Lines that include the word "gamma" should be copied from the listing that follows.

» **PROVIDED DATA**:
= = = = = = =
Organism: Plasmodium falciparum 3D7
Source: Malaria Parasite Metabolic Pathways (MPMP)

Roles in the map and the genes that fill them:
- Ase1: PF3D7_1026400 (cell division cycle protein 20 homolog, putative)
- a-Tubulin: PF3D7_0422300 (alpha tubulin 2, transcript expression profile microgametocyte)
- a-Tubulin: PF3D7_0903700 (alpha tubulin 1)
- b-tubulin: PF3D7_1008700 (tubulin beta chain)
- b-tubulin: PF3D7_1475700 (tubulin epsilon chain, putative)
- CKK: PF3D7_1473300 (ckk domain-containing protein, putative)
- CLASP: PF3D7_1449100 (CLASP domain-containing protein, putative)
- cytoskeleton associated protein, putative: PF3D7_0708000
- cytoskeleton associated protein, putative: PF3D7_1145300 (cysteine-rich PDZ-binding protein, putative)
- Dynein: PF3D7_0729800 (dynein light chain, putative); PF3D7_0927500 (dynein light chain, putative); PF3D7_1357300 (dynein light chain, putative)
- Dynein: PF3D7_0729900 (dynein heavy chain, putative); PF3D7_1023100 (dynein heavy chain, putative); PF3D7_1122900 (dynein heavy chain, putative)
- Dynein: PF3D7_0822500 (leucine-rich repeat protein dynein light chain 1)
- Dynein: PF3D7_1020300 (cytoplasmic dynein intermediate chain, putative)
- Dynein: PF3D7_1037800 (dynein intermediate chain, putative); PF3D7_1426300 (dynein intermediate chain, putative)
- Dynein: PF3D7_1114000 (dynein light chain Tctex-type, putative)
- Dynein: PF3D7_1213600 (dynein light chain 1, putative)
- Dynein: PF3D7_1465800 (dynein beta chain, putative)
- dynein light chain, putative: PF3D7_1420800
- EB1: PF3D7_0307300 (microtubule-associated protein RP/EB family, putative)
- Eg5: PF3D7_0317500 (kinesin-5)
- g-TuRC: PF3D7_0803700 (tubulin gamma chain)
- g-TuRC: PF3D7_1229500 (T-complex protein 1 subunit gamma)
- IPL1: PF3D7_0309200 (serine/threonine protein kinase ark2, putative)
- Katanin: PF3D7_0407900 (AAA family ATPase, putative)
- Katanin: PF3D7_1243800 (WD repeat-containing protein 82, putative)
- Kinesin: PF3D7_0111000 (kinesin-8b)
- Kinesin: PF3D7_0319400 (kinesin-8x)
- Kinesin: PF3D7_0724900 (kinesin-20, putative)
- Kinesin: PF3D7_0806600 (kinesin-like protein, putative)
- Kinesin: PF3D7_1146700 (kinesin-x4, putative)
- Kinesin: PF3D7_1211000 (kinesin-x3, putative)
- Kinesin: PF3D7_1245100 (kinesin-13, putative)
- Kinesin: PF3D7_1245600 (kinesin-15, putative)
- KinI: PF3D7_1144800 (conserved Plasmodium protein, unknown function)
- mitotic-spindle organizing protein: PF3D7_1339800 (mitotic-spindle organizing protein 1, putative)
- NudC: PF3D7_0813200 (CS domain protein, putative); PF3D7_0920200 (CS domain protein, putative)
- NudC: PF3D7_0927000 (Hsp90 co-chaperone p23)
- NudC: PF3D7_1336800 (nuclear movement protein, putative)
- SEY1: PF3D7_1416100 (protein SEY1, putative)
- SF-assemblin: PF3D7_0803200 (filament assembling protein, putative)
- SF-assemblin: PF3D7_1432900 (SF-assemblin, putative)
- Spindle assembly checkpoint protein mad2: PF3D7_1023400 (HORMA domain protein, putative); PF3D7_1309400 (HORMA domain protein, putative)

The pathway described above is: Regulation of spindle microtubule dynamics

Category: Genetic Information Processing > Chromosome structure (Mitosis and Chromosome Separation)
= = = = = = =
» **RESPONSE BELOW**:
- g-TuRC: PF3D7_0803700 (tubulin gamma chain)
- g-TuRC: PF3D7_1229500 (T-complex protein 1 subunit gamma)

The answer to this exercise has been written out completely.